> _Work item_
All lines of the material that contain "acid" must be copied out.
═══ Recorded information
Polyketide sugar unit biosynthesis in Puniceispirillum marinum (strain IMCC1322)
Subsystem of Path2Models BMID000000140445, a genome-scale metabolic model of Puniceispirillum marinum (strain IMCC1322). It holds 5 reactions and 3 genes.
The model assigns no subsystems; reactions are grouped by the KEGG pathway of their KEGG reaction. Arrows are two-way because the pipeline did not curate directions.

reaction | equation | compartment | EC | gene rule | PMID
MNXR19172_i: dTDP-6-deoxy-L-talose:NADP+ 4-oxidoreductase | H(+) + dTDP-4-dehydro-6-deoxy-L-mannose(2-) + NADPH ⇌ NADP(+) + dTDP-6-deoxy-beta-L-mannose | intracellular | 1.1.1.133, 1.1.1.134 | - | -
MNXR20325_i: dTDP-4-dehydro-6-deoxy-D-glucose 3,5-epimerase | dTDP-4-dehydro-6-deoxy-L-mannose(2-) ⇌ dTDP-4-dehydro-6-deoxy-alpha-D-glucose | intracellular | 5.1.3.13 | - | -
MNXR5009_i: dTDPglucose 4,6-hydro-lyase | H2O + dTDP-4-dehydro-6-deoxy-alpha-D-glucose ⇌ dTDP-alpha-D-glucose | intracellular | 4.2.1.46 | SAR116_0979 or MetaCyc_GI1I_993_MONOMER | -
MNXR31449_i: dTTP:alpha-D-glucose-1-phosphate thymidylyltransferase | H(+) + diphosphate(3-) + dTDP-alpha-D-glucose ⇌ H(+) + dTTP(3-) + alpha-D-glucose 1-phosphate(2-) | intracellular | 2.7.7.24, 2.7.7.33 | MetaCyc_GI1I_1057_MONOMER | -
MNXR22120_i: 4,6-Dideoxy-4-oxo-dTDP-D-glucose 2,3-hydro-lyase (dTDP-3,4-dioxo-2,6-dideoxy-D-glucose-forming) | H(+) + H2O + dTDP-3,4-dioxo-2,6-dideoxy-D-glucose ⇌ H(+) + dTDP-4-dehydro-6-deoxy-alpha-D-glucose | intracellular | 4.2.1.- | - | -
- O-Phospho-4-hydroxy-L-threonine <=> 2-Amino-3-oxo-4-phosphonooxybutyrate. O-Phospho-4-hydroxy-L-threonine + NAD+ <=> 2-Amino-3-oxo-4-phosphonooxybutyrate + NADH + H+ (R05681, EC 1.1.1.262). Catalysed by 4-hydroxythreonine-4-phosphate dehydrogenase: KGD82_11740.
- 2-Amino-3-oxo-4-phosphonooxybutyrate <=> 3-Amino-2-oxopropyl phosphate. 2-Amino-3-oxo-4-phosphonooxybutyrate <=> 3-Amino-2-oxopropyl phosphate + CO2 (R07406, EC 1.1.1.262). Catalysed by 4-hydroxythreonine-4-phosphate dehydrogenase: KGD82_11740.
- Pyridoxine phosphate <=> Pyridoxal phosphate. Pyridoxine phosphate + Oxygen <=> Hydrogen peroxide + Pyridoxal phosphate (R00278, EC 1.4.3.5). Catalysed by pyridoxamine 5'-phosphate oxidase: pdxH (KGD82_02705), KGD82_10765.
- L-4-Hydroxyphenylglycine + L-Arginine + L-Serine <=> Nocardicin G. 5 ATP + 3 L-4-Hydroxyphenylglycine + L-Arginine + L-Serine + H2O <=> 5 AMP + 5 Diphosphate + Nocardicin G + L-4-Hydroxyphenylglycyl-L-arginine (R10880). Catalysed by MbtH protein: KGD82_02330.
- D-Galactonate <=> 2-Dehydro-3-deoxy-D-galactonate. D-Galactonate <=> 2-Dehydro-3-deoxy-D-galactonate + H2O (R03033, EC 4.2.1.6). Catalysed by galactonate dehydratase: dgoD (KGD82_11590).
- Thiamin monophosphate <=> Thiamine. Thiamin monophosphate + H2O <=> Thiamine + Orthophosphate (R02135, EC 3.1.3.100). Catalysed by ribosome biogenesis GTPase / thiamine phosphate phosphatase: rsgA (KGD82_03205).
- L-Tryptophan <=> Tryptamine. L-Tryptophan <=> Tryptamine + CO2 (R00685, EC 4.1.1.105, 4.1.1.28). Catalysed by aromatic-L-amino-acid/L-tryptophan decarboxylase: KGD82_11985.
- 5,6-Dihydrouracil <=> 3-Ureidopropionate. 5,6-Dihydrouracil + H2O <=> 3-Ureidopropionate (R02269, EC 3.5.2.2). Catalysed by dihydropyrimidinase: hydA (KGD82_23640).
- (R)-5,6-Dihydrothymine <=> (R)-3-Ureidoisobutyrate. (R)-5,6-Dihydrothymine + H2O <=> (R)-3-Ureidoisobutyrate (R03055, EC 3.5.2.2). Catalysed by dihydropyrimidinase: hydA.
- Carbamoyl phosphate <=> N-Carbamoyl-L-aspartate. Carbamoyl phosphate + L-Aspartate <=> Orthophosphate + N-Carbamoyl-L-aspartate (R01397, EC 2.1.3.2). Catalysed by aspartate carbamoyltransferase catalytic subunit: KGD82_09080.
- N-Carbamoyl-L-aspartate <=> (S)-Dihydroorotate. (S)-Dihydroorotate + H2O <=> N-Carbamoyl-L-aspartate (R01993, EC 3.5.2.3). Catalysed by dihydroorotase: KGD82_04730.
- (S)-Dihydroorotate <=> Orotate. (S)-Dihydroorotate + Quinone <=> Orotate + Hydroquinone (R01868, EC 1.3.5.2). Catalysed by dihydroorotate dehydrogenase: KGD82_18945.
- Orotate + 5-Phospho-alpha-D-ribose 1-diphosphate <=> Orotidine 5'-phosphate. Orotidine 5'-phosphate + Diphosphate <=> Orotate + 5-Phospho-alpha-D-ribose 1-diphosphate (R01870, EC 2.4.2.10). Catalysed by orotate phosphoribosyltransferase: KGD82_26155.
- Isocitrate <=> Glyoxylate. Isocitrate <=> Succinate + Glyoxylate (R00479, EC 4.1.3.1). Catalysed by isocitrate/methylisocitrate lyase: aceA.
- (2S)-2-Phospholactate <=> (2S)-Lactyl-2-diphospho-5'-guanosine. (2S)-2-Phospholactate + GTP <=> (2S)-Lactyl-2-diphospho-5'-guanosine + Diphosphate (R09397, EC 2.7.7.68). Catalysed by 2-phospho-L-lactate/phosphoenolpyruvate guanylyltransferase: cofC (KGD82_22430).
- (2S)-Lactyl-2-diphospho-5'-guanosine + 7,8-Didemethyl-8-hydroxy-5-deazariboflavin <=> Coenzyme F420-0. 7,8-Didemethyl-8-hydroxy-5-deazariboflavin + (2S)-Lactyl-2-diphospho-5'-guanosine <=> Coenzyme F420-0 + GMP (R09398, EC 2.7.8.28). Catalysed by LPPG:FO 2-phospho-L-lactate transferase: KGD82_04620.
- Maleic acid <=> Fumarate (R01087, EC 5.2.1.1). Catalysed by maleate isomerase: KGD82_26895.
- Amylose <=> Starch (R02110, EC 2.4.1.18). Catalysed by 1,4-alpha-glucan branching enzyme: glgB (KGD82_22020).
- Starch <=> Maltodextrin. Starch + n H2O <=> (n+1) Maltodextrin (R11261, EC 3.2.1.68). Catalysed by isoamylase: glgX (KGD82_10755).
- L-Threonine <=> 2-Oxobutanoate. L-Threonine <=> 2-Oxobutanoate + Ammonia (R00996, EC 4.3.1.19). Catalysed by threonine dehydratase: KGD82_12395.
- 3,4-Dihydro-7-hydroxy-2-methylene-3-oxo-2H-1,4-benzoxazine-5-carboxylate <=> 3,4-Dihydro-7-methoxy-2-methylene-3-oxo-2H-1,4-benzoxazine-5-carboxylic acid (R11364, EC 2.1.1.-). Catalysed by O-methyltransferase: KGD82_25075.
- L-Tyrosine <=> Tyramine. L-Tyrosine <=> Tyramine + CO2 (R00736, EC 4.1.1.28). Catalysed by aromatic-L-amino-acid/L-tryptophan decarboxylase: KGD82_11985.
- 6-Amino-6-deoxyfutalosine <=> Futalosine. 6-Amino-6-deoxyfutalosine + H2O <=> Futalosine + Ammonia (R10695, EC 3.5.4.40). Catalysed by aminodeoxyfutalosine deaminase: KGD82_00525.
- UDP-N-acetyl-alpha-D-glucosamine <=> UDP-N-acetyl-3-(1-carboxyvinyl)-D-glucosamine. Phosphoenolpyruvate + UDP-N-acetyl-alpha-D-glucosamine <=> UDP-N-acetyl-3-(1-carboxyvinyl)-D-glucosamine + Orthophosphate (R00660, EC 2.5.1.7). Catalysed by UDP-N-acetylglucosamine 1-carboxyvinyltransferase: murA (KGD82_26190).
- Ammonia <=> L-Glutamine. ATP + L-Glutamate + Ammonia <=> ADP + Orthophosphate + L-Glutamine (R00253, EC 6.3.1.2). Catalysed by glutamine synthetase: glnA (KGD82_08730).
- Very-long-chain acyl-CoA <=> Very-long-chain alpha-carboxyacyl-CoA. ATP + Very-long-chain acyl-CoA + HCO3- <=> ADP + Orthophosphate + Very-long-chain alpha-carboxyacyl-CoA (R13256, EC 6.4.1.-). Catalysed by acetyl-CoA/propionyl-CoA/long-chain acyl-CoA carboxylase, biotin carboxylase, biotin carboxyl carrier protein: KGD82_03795; acyl-CoA carboxylase epsilon subunit: KGD82_03800.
══════
> _Response area_
- L-Tryptophan <=> Tryptamine. L-Tryptophan <=> Tryptamine + CO2 (R00685, EC 4.1.1.105, 4.1.1.28). Catalysed by aromatic-L-amino-acid/L-tryptophan decarboxylase: KGD82_11985.
- Maleic acid <=> Fumarate (R01087, EC 5.2.1.1). Catalysed by maleate isomerase: KGD82_26895.
- 3,4-Dihydro-7-hydroxy-2-methylene-3-oxo-2H-1,4-benzoxazine-5-carboxylate <=> 3,4-Dihydro-7-methoxy-2-methylene-3-oxo-2H-1,4-benzoxazine-5-carboxylic acid (R11364, EC 2.1.1.-). Catalysed by O-methyltransferase: KGD82_25075.
- L-Tyrosine <=> Tyramine. L-Tyrosine <=> Tyramine + CO2 (R00736, EC 4.1.1.28). Catalysed by aromatic-L-amino-acid/L-tryptophan decarboxylase: KGD82_11985.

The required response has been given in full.